* **Goal of the exercise**
Report back every line below that carries the word "beta".

----

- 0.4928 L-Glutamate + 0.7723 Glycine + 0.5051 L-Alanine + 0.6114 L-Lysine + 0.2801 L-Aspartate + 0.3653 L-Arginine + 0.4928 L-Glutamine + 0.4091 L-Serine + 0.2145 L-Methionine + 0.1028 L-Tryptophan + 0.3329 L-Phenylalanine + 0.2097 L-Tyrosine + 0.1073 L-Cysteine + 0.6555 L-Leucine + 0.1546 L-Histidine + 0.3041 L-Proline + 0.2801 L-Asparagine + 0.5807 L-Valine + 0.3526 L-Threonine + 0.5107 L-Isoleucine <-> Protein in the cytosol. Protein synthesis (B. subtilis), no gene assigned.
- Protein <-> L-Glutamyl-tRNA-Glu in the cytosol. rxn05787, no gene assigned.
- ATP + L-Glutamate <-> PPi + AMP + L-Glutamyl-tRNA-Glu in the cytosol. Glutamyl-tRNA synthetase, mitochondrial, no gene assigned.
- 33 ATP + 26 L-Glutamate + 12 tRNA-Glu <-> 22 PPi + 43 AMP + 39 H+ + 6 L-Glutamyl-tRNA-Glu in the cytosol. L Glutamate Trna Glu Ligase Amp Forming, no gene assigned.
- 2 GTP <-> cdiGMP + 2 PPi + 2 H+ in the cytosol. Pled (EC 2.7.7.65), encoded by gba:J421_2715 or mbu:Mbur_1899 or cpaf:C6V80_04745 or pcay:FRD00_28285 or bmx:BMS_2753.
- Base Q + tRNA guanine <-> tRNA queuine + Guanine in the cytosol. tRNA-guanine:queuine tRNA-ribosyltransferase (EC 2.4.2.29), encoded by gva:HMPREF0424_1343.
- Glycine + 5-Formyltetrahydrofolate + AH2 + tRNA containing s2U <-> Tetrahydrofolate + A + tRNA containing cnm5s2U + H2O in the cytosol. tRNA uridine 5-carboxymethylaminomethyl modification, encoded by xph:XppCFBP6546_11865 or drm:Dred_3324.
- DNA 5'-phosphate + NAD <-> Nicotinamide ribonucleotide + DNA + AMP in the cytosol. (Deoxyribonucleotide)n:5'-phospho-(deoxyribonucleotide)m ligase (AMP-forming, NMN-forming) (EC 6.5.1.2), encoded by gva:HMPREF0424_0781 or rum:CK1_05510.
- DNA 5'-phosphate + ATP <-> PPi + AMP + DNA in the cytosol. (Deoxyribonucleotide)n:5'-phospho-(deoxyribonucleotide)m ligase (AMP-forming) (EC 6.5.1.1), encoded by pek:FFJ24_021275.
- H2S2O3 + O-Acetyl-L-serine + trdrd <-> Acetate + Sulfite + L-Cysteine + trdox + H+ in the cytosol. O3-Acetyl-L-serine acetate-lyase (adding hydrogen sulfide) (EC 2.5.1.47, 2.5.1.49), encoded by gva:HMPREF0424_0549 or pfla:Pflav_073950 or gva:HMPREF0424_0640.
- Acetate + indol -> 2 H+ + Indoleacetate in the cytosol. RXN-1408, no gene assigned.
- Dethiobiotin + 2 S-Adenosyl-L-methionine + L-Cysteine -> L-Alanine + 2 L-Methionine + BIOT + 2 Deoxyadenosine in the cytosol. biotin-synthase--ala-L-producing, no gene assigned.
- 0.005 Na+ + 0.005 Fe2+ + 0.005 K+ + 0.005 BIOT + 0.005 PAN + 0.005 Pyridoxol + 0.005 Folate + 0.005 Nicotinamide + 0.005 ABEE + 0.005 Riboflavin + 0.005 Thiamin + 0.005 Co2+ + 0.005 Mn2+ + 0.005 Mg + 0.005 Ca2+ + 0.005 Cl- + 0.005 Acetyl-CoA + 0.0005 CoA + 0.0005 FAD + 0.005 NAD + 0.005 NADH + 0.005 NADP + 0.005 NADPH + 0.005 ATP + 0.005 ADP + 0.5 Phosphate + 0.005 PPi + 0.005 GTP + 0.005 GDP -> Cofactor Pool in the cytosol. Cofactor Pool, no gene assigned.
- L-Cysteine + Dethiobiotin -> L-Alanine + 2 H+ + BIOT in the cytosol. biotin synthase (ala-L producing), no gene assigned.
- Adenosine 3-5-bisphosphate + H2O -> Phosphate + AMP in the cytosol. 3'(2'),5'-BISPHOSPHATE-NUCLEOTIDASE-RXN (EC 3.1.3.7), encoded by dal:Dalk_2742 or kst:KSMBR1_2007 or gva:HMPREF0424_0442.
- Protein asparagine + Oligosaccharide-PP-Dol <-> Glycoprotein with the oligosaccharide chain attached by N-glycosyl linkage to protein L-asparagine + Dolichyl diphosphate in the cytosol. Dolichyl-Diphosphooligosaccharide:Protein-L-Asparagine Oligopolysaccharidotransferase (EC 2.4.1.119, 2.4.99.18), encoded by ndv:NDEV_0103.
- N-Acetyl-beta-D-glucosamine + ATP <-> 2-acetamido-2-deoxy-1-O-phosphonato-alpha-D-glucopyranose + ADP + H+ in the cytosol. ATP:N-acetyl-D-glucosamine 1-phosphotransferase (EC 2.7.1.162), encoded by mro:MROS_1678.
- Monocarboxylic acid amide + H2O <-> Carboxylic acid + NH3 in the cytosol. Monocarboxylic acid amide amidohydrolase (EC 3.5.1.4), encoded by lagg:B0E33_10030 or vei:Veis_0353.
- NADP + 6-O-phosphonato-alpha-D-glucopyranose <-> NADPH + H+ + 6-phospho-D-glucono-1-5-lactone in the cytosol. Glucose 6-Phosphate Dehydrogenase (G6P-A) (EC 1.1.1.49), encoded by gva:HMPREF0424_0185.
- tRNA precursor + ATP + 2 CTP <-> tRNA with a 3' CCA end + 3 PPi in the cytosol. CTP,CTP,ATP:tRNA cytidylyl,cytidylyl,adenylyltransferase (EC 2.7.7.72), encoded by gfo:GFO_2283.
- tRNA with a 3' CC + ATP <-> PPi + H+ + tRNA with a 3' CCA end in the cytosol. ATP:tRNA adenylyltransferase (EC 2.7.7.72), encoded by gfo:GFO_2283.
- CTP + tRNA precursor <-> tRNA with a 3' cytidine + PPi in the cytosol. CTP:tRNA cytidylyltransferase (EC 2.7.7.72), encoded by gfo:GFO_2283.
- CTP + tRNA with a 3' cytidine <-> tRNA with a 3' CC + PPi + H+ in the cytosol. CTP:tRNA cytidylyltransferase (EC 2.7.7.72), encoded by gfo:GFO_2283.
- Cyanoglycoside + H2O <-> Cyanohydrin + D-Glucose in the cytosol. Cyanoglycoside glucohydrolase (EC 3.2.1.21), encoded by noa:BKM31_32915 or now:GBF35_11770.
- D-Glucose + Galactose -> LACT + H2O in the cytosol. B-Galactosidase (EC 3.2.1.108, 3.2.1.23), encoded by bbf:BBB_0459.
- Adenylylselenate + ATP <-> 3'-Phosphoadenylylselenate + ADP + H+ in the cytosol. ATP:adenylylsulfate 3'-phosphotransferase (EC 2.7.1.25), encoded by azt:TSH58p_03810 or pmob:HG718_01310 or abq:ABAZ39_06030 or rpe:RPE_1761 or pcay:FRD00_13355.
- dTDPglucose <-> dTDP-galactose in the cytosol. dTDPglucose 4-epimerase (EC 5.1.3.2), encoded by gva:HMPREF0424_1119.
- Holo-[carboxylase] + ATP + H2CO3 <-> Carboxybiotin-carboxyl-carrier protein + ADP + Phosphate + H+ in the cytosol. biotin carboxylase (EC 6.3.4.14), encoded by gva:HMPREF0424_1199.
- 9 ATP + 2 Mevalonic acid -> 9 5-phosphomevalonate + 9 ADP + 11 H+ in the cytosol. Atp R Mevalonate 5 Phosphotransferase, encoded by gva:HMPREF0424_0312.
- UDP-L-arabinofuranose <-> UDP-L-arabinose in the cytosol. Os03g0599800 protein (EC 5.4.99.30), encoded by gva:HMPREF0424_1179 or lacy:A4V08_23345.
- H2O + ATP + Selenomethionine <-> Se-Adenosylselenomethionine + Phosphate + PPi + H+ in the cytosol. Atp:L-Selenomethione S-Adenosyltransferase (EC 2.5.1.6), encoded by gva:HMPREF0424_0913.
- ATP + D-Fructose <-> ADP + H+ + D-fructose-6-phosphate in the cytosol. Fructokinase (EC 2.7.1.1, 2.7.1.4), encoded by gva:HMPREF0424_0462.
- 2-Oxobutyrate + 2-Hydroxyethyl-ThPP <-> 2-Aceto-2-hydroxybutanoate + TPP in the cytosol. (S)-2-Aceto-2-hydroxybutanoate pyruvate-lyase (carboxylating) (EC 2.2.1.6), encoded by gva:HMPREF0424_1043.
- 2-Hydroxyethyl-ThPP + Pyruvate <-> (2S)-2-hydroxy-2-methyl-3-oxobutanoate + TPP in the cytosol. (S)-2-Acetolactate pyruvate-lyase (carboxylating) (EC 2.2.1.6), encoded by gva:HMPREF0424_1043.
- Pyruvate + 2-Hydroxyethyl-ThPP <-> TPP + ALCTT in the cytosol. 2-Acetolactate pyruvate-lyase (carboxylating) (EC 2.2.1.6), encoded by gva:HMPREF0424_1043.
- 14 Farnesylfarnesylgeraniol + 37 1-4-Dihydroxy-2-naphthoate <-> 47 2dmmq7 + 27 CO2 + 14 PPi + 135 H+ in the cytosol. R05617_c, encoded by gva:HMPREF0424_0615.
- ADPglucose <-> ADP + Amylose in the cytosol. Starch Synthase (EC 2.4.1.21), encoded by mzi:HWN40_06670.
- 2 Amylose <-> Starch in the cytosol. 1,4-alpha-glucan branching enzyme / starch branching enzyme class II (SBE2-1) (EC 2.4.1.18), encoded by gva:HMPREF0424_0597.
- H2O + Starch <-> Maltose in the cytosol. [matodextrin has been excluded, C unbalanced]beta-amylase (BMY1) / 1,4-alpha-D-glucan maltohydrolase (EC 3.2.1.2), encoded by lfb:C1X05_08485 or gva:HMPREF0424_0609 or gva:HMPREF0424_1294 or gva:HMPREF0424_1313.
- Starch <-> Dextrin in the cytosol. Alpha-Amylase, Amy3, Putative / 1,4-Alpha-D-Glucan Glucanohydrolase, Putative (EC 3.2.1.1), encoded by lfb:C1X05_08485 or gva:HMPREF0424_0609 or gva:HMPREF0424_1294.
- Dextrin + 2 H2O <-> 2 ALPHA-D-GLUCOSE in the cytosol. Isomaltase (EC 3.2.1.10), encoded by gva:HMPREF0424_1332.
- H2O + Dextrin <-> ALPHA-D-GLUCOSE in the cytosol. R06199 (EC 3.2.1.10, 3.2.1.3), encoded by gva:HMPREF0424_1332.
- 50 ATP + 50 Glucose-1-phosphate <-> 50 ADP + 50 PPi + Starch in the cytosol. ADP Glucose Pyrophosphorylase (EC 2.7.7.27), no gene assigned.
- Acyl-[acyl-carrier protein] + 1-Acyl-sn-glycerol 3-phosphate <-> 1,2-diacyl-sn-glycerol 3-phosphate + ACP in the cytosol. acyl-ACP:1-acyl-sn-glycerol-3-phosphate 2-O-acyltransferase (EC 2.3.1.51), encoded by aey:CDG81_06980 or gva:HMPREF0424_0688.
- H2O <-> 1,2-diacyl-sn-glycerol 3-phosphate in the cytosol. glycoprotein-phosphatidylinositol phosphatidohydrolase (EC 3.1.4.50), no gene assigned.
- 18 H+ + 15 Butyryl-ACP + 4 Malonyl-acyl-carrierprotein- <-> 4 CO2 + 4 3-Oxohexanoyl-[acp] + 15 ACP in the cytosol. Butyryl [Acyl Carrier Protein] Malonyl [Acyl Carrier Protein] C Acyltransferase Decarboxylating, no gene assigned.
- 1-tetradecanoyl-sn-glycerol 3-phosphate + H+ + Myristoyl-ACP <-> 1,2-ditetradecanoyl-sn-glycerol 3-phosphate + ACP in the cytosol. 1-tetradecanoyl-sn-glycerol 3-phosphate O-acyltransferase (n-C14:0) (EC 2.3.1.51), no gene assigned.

----

* **Task result**
- N-Acetyl-beta-D-glucosamine + ATP <-> 2-acetamido-2-deoxy-1-O-phosphonato-alpha-D-glucopyranose + ADP + H+ in the cytosol. ATP:N-acetyl-D-glucosamine 1-phosphotransferase (EC 2.7.1.162), encoded by mro:MROS_1678.
- H2O + Starch <-> Maltose in the cytosol. [matodextrin has been excluded, C unbalanced]beta-amylase (BMY1) / 1,4-alpha-D-glucan maltohydrolase (EC 3.2.1.2), encoded by lfb:C1X05_08485 or gva:HMPREF0424_0609 or gva:HMPREF0424_1294 or gva:HMPREF0424_1313.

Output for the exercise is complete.